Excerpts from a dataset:
>>
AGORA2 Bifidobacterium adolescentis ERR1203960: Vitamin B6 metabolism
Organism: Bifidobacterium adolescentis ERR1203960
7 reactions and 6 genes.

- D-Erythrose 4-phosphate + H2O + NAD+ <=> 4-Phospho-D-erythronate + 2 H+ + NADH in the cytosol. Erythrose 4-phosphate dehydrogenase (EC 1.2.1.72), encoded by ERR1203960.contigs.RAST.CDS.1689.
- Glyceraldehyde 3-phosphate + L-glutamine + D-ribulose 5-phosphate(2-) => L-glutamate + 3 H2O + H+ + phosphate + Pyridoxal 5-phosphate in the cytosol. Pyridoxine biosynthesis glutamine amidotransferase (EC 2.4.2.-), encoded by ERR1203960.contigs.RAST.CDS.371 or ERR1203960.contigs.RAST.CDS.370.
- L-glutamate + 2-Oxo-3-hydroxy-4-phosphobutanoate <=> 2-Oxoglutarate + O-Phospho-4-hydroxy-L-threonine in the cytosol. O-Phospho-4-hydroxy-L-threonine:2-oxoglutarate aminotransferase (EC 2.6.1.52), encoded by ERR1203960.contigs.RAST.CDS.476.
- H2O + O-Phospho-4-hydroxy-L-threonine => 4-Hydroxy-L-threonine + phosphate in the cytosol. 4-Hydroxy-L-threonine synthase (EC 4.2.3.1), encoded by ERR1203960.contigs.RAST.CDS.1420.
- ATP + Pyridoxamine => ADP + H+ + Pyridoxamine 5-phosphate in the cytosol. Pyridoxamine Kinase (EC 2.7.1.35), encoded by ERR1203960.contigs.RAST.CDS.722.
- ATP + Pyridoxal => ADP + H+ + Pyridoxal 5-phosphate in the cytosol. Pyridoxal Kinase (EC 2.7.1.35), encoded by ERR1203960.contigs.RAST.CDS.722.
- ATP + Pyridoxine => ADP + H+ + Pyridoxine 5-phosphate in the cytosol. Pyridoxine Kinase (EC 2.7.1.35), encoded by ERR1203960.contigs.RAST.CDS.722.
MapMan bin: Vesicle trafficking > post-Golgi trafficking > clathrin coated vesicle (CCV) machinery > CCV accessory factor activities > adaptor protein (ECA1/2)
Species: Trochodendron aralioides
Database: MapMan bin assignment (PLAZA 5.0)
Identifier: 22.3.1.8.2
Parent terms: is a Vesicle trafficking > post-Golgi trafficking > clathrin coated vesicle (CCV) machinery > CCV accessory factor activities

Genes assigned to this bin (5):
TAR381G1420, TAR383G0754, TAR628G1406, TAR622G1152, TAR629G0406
<<
>>
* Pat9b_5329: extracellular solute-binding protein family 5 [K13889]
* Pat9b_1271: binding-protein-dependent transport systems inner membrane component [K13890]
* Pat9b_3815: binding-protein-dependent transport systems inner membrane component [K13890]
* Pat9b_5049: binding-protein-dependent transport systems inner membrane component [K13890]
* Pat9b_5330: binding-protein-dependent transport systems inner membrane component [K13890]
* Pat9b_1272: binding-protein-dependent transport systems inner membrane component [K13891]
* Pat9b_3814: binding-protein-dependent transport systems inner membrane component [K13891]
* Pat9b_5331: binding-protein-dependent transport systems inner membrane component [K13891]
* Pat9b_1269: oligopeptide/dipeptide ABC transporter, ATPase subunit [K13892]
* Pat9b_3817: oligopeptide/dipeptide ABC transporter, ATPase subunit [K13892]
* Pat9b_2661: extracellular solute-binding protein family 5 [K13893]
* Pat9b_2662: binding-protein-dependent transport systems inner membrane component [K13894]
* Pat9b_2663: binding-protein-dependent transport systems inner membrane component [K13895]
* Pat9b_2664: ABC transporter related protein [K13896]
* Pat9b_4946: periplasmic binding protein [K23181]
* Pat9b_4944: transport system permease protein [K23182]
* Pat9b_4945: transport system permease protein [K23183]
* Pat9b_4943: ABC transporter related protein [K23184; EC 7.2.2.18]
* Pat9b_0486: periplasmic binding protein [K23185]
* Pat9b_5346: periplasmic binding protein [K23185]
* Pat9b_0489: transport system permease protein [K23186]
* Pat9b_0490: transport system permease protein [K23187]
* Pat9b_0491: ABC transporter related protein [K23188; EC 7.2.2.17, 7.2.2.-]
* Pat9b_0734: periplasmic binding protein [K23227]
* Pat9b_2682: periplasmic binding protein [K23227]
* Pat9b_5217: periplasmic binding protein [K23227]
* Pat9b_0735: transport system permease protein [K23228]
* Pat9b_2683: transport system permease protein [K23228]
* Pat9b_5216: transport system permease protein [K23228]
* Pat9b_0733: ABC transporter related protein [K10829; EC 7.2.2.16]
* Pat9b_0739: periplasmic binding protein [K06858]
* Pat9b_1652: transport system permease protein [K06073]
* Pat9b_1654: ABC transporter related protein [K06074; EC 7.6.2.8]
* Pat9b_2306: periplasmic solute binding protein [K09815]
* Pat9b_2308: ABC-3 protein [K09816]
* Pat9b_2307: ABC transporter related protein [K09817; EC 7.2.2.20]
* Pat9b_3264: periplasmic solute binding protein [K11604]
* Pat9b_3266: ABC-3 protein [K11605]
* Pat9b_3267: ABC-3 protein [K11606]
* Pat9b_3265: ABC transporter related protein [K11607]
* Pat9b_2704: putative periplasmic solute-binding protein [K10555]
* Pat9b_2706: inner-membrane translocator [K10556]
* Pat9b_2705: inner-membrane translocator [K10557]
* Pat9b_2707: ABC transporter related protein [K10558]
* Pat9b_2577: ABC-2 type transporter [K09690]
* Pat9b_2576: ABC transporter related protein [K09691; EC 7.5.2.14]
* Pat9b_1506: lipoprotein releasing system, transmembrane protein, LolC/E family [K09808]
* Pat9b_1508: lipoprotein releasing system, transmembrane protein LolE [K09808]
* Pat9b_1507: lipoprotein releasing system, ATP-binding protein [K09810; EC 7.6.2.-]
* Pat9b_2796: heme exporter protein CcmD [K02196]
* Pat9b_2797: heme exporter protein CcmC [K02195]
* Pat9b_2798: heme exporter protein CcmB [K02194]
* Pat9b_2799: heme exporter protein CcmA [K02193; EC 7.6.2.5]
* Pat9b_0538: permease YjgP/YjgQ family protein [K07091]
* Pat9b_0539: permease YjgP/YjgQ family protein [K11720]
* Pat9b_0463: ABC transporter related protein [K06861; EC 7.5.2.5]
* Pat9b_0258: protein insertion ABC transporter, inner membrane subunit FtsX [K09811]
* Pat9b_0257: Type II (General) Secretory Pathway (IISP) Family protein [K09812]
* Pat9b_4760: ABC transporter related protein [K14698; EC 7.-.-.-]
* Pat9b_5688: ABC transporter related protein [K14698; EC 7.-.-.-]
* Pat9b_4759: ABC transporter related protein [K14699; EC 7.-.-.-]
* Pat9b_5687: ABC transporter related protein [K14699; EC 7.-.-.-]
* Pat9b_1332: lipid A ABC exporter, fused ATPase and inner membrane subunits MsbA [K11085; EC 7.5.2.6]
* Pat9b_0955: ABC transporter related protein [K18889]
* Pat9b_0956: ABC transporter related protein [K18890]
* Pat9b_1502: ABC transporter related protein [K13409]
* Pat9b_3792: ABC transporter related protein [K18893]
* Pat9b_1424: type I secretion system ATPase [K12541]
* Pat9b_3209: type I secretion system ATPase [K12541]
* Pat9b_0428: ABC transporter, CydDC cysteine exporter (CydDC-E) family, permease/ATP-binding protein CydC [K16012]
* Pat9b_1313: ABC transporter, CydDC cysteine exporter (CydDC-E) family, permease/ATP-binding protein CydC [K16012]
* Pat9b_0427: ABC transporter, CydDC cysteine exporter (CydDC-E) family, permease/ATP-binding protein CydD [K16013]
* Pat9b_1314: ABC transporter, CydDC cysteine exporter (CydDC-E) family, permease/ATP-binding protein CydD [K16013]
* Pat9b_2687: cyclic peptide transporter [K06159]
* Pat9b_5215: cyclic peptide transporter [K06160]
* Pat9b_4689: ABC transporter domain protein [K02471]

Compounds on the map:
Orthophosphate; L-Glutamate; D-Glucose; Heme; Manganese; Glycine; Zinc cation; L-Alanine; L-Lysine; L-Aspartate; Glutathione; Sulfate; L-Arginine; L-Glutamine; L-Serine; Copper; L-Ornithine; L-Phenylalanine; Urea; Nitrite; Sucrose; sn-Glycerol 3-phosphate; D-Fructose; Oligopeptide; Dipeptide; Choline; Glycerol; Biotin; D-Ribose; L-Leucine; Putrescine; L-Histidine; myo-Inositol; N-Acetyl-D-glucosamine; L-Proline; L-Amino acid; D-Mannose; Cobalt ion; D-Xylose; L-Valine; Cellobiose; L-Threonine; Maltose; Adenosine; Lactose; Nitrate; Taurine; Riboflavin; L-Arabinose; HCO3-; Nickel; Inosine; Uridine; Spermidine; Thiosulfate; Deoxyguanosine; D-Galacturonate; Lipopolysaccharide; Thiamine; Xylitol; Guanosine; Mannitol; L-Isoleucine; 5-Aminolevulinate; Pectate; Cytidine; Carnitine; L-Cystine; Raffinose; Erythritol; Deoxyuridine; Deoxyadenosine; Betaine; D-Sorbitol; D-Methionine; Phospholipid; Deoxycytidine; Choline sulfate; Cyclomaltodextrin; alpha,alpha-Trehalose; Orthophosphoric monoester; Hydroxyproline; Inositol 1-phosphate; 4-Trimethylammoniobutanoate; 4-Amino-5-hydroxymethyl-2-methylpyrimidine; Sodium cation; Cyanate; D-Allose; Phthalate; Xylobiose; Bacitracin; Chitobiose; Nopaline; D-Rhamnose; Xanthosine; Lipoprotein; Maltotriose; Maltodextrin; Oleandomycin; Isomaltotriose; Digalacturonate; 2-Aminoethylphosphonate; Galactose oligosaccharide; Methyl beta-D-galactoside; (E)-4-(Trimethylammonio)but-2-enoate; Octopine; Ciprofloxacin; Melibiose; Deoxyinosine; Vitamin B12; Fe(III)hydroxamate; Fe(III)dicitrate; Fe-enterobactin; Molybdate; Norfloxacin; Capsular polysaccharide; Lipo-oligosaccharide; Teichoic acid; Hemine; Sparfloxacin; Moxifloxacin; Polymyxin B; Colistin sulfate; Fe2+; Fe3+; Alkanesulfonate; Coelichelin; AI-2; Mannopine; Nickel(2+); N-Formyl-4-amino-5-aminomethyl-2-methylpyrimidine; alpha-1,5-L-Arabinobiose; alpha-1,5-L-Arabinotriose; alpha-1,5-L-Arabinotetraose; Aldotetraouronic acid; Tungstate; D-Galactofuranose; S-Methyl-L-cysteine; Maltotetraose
<<
>>
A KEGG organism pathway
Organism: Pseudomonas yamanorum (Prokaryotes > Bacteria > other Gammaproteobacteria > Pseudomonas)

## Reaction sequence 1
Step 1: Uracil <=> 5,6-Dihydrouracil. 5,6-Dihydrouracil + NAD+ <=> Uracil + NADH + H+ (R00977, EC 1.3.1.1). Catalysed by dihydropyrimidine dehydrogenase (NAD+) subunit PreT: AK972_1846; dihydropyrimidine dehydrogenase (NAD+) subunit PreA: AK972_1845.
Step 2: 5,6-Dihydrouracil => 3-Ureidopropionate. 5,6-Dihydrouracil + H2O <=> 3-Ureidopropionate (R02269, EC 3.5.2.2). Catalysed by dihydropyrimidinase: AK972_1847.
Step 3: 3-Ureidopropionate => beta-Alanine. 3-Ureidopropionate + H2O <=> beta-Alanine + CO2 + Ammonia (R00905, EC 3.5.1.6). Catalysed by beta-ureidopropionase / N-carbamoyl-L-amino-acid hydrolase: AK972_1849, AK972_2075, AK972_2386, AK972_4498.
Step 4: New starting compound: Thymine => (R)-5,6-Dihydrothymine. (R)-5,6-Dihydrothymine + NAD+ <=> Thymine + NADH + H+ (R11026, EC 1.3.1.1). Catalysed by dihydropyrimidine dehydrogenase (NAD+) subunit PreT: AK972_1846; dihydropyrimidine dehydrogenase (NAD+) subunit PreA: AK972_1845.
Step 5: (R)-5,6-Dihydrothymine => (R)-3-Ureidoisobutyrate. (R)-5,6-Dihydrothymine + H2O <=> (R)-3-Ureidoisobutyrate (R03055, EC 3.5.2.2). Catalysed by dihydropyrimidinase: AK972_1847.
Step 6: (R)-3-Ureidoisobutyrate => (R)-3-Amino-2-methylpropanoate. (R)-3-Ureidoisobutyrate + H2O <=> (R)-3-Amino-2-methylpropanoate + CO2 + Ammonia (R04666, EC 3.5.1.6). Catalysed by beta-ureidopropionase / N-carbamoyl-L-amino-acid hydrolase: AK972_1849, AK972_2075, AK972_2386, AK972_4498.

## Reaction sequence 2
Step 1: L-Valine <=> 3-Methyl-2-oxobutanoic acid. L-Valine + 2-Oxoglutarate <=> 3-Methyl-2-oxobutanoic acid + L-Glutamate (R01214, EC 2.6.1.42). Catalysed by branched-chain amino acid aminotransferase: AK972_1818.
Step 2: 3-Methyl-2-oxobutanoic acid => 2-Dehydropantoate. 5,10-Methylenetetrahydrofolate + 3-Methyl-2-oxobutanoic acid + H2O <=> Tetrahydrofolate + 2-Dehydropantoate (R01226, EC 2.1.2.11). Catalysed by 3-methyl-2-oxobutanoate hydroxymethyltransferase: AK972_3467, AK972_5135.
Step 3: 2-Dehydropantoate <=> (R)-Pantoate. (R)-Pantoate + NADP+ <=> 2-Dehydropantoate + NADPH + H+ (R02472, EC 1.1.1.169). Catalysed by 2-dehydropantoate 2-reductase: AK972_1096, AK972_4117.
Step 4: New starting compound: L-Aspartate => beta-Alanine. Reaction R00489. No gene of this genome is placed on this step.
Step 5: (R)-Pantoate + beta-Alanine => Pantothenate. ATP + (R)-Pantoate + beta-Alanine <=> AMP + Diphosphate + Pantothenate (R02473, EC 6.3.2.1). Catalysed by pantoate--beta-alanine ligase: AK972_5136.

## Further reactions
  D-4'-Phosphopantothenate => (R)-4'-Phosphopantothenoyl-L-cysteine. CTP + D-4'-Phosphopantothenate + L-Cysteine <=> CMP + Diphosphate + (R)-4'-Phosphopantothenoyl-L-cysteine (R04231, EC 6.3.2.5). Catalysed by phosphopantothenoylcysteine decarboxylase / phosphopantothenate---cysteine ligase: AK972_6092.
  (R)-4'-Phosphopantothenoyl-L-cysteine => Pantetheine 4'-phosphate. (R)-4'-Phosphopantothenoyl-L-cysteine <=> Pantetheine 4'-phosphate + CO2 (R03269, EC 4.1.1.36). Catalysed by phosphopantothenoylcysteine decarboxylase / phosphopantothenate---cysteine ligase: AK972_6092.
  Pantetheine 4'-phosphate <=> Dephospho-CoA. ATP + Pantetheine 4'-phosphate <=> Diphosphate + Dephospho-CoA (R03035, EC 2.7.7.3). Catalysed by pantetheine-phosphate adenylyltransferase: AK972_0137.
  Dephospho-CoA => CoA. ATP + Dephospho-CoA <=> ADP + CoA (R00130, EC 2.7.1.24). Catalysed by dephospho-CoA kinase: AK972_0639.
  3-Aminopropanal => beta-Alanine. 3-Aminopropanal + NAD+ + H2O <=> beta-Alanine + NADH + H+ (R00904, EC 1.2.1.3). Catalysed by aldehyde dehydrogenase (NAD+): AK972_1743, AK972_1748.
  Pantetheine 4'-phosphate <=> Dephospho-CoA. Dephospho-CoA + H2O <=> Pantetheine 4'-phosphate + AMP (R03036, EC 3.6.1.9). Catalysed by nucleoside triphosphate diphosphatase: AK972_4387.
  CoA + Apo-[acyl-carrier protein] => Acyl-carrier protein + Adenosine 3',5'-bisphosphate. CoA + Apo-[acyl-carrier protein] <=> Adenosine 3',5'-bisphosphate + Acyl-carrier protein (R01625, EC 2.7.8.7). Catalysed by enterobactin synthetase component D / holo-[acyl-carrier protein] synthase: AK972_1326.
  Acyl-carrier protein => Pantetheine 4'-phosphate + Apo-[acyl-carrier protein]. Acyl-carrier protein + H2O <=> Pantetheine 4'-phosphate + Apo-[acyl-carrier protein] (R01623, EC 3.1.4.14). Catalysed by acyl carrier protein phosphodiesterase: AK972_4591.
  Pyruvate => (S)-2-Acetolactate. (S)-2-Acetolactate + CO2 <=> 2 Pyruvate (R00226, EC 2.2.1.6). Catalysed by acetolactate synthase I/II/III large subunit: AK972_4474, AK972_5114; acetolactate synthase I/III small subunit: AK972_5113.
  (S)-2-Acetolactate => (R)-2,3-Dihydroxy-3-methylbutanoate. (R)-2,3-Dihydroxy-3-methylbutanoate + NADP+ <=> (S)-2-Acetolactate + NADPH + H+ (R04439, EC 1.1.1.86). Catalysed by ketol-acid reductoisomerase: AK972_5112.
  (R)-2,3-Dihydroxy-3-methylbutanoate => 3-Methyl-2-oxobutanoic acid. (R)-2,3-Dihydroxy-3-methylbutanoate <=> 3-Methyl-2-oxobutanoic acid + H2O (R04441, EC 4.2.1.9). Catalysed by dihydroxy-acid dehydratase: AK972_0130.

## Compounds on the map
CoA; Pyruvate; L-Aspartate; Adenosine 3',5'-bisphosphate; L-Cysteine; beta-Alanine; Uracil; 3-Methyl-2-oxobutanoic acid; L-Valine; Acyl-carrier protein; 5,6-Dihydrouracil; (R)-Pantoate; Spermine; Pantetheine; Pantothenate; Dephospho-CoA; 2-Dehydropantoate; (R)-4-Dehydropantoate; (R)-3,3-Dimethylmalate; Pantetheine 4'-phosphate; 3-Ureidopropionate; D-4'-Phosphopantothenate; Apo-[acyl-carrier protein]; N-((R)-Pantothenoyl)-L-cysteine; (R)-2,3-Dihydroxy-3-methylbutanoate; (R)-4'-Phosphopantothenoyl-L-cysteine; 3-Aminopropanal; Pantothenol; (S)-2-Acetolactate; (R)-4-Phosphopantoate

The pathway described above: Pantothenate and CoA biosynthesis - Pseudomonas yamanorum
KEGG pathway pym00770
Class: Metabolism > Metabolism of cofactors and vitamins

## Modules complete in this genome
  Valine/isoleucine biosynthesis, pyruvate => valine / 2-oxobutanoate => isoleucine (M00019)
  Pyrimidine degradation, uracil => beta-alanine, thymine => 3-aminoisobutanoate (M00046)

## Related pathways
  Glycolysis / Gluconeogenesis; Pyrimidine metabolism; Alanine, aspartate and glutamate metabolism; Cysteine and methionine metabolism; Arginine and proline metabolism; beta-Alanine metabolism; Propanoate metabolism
<<
◆ Exercise details
Look through the entries above. Copy each line in which the string "Pyridoxal" occurs.

◆ Response to this task
- Glyceraldehyde 3-phosphate + L-glutamine + D-ribulose 5-phosphate(2-) => L-glutamate + 3 H2O + H+ + phosphate + Pyridoxal 5-phosphate in the cytosol. Pyridoxine biosynthesis glutamine amidotransferase (EC 2.4.2.-), encoded by ERR1203960.contigs.RAST.CDS.371 or ERR1203960.contigs.RAST.CDS.370.
- ATP + Pyridoxal => ADP + H+ + Pyridoxal 5-phosphate in the cytosol. Pyridoxal Kinase (EC 2.7.1.35), encoded by ERR1203960.contigs.RAST.CDS.722.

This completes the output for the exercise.